> [YOUR TASK]: Return only those lines of the listing in which "genes" appears.

> [DATA TO USE]:
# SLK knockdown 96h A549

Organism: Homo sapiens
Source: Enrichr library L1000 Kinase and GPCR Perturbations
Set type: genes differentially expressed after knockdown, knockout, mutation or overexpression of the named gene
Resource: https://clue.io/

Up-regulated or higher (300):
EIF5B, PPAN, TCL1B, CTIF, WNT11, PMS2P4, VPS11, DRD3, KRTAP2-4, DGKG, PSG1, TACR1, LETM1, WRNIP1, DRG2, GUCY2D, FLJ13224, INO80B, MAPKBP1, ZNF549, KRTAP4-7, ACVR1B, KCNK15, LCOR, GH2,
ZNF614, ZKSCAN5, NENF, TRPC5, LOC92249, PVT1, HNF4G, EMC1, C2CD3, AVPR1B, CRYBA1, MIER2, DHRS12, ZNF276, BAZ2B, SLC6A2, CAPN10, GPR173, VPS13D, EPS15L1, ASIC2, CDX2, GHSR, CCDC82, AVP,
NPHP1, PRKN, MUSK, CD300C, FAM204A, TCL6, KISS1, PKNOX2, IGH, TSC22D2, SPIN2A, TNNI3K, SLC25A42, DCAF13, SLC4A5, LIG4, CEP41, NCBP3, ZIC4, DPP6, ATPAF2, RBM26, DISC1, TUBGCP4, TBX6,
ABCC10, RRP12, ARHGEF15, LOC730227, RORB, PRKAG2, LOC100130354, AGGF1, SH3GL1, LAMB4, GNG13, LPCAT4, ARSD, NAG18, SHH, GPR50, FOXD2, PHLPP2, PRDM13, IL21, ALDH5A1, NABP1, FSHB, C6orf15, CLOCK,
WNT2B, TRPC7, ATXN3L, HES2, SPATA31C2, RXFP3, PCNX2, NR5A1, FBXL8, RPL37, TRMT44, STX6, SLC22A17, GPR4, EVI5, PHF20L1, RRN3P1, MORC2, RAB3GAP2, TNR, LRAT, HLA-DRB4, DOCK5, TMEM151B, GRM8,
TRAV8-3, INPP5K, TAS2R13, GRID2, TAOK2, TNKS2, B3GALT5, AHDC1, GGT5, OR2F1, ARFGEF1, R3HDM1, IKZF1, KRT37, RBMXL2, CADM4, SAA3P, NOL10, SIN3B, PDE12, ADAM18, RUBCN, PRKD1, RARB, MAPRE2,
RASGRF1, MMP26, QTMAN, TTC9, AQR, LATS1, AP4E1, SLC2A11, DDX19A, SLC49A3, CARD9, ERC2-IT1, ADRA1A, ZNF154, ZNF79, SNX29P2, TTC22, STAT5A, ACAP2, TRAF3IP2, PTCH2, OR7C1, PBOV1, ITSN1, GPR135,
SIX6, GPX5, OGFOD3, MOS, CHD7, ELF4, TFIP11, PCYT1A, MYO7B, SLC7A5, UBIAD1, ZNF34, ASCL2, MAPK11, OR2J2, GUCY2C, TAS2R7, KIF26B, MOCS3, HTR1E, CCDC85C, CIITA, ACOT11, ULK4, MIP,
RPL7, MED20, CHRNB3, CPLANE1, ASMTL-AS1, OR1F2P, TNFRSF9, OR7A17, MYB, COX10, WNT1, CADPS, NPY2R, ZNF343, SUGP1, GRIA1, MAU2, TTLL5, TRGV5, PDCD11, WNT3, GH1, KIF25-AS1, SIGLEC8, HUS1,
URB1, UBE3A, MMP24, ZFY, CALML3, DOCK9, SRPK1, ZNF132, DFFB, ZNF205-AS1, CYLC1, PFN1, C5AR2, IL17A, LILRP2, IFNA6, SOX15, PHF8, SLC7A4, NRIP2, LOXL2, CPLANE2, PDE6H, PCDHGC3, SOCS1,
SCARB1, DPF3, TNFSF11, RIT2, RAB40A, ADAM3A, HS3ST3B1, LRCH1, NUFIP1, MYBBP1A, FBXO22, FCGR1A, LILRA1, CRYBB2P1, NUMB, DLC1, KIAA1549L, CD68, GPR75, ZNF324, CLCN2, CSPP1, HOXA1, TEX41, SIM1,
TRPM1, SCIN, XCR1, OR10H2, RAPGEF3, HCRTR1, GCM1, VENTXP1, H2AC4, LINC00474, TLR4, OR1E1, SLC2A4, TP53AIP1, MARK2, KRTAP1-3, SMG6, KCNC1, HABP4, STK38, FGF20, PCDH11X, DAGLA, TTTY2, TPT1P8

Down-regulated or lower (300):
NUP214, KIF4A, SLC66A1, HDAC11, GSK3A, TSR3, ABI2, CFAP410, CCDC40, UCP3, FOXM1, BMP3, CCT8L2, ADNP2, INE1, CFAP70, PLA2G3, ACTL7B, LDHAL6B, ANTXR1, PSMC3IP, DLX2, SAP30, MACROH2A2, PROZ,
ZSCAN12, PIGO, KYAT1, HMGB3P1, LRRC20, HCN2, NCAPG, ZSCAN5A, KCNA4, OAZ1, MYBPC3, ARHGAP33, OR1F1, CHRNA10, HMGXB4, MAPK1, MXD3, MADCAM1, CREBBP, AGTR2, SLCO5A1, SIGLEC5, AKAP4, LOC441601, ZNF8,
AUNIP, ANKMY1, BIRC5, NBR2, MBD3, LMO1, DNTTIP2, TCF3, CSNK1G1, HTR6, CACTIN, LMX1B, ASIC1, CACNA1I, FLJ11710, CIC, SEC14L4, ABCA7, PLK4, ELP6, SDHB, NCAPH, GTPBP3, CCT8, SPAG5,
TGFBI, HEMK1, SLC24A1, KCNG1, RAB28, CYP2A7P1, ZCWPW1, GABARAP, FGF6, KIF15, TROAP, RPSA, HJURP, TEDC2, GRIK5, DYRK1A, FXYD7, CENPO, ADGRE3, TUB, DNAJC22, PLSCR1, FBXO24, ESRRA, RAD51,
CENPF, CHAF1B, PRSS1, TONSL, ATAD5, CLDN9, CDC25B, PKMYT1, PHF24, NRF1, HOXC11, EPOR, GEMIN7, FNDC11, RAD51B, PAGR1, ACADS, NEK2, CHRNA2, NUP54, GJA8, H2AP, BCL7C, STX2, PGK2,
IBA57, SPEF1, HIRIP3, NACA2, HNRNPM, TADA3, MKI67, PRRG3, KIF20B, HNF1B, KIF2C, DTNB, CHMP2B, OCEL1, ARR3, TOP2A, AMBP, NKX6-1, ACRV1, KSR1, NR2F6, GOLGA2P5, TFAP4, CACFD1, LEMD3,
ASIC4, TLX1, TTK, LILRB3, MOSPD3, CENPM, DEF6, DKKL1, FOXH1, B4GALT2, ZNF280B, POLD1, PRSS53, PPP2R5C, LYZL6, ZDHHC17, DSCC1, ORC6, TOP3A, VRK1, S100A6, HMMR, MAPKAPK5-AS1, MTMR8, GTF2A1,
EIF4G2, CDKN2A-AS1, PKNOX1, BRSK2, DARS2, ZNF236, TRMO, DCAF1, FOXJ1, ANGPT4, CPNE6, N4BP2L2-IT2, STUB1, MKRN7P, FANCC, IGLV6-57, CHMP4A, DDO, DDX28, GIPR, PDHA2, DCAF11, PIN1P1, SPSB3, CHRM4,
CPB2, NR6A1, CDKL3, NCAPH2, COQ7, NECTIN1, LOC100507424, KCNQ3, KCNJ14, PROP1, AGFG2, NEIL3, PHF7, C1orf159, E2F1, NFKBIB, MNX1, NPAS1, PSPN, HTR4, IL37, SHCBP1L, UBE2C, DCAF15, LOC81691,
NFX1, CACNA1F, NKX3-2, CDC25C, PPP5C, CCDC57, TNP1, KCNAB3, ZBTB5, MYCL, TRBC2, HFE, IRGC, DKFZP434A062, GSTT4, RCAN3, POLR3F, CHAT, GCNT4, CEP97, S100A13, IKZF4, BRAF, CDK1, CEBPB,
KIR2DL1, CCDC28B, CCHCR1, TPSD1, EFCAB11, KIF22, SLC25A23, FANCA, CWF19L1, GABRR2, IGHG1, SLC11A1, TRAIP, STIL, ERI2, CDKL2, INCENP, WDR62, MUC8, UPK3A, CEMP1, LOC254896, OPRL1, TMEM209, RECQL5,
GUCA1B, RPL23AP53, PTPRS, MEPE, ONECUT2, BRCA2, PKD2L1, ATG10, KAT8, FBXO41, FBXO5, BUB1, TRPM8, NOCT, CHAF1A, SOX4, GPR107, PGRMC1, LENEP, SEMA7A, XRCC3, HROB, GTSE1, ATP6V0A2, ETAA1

---

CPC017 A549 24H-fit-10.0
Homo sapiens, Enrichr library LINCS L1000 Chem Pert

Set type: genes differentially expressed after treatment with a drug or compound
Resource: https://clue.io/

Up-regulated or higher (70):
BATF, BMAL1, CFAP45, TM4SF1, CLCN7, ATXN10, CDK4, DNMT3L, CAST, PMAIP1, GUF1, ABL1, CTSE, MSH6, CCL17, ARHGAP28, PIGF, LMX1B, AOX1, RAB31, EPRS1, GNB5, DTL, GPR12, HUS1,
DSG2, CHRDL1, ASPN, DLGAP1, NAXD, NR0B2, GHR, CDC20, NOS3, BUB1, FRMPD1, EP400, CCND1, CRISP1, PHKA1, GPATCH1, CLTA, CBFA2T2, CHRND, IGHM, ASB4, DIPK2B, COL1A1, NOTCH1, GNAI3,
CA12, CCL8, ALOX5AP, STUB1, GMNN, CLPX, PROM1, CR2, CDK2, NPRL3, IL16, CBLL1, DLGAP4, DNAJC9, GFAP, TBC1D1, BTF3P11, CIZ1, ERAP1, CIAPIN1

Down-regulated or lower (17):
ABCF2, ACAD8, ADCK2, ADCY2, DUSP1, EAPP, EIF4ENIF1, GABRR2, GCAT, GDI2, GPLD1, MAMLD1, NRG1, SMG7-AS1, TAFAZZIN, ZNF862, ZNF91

> [TASK ANSWER]:
Set type: genes differentially expressed after knockdown, knockout, mutation or overexpression of the named gene
Set type: genes differentially expressed after treatment with a drug or compound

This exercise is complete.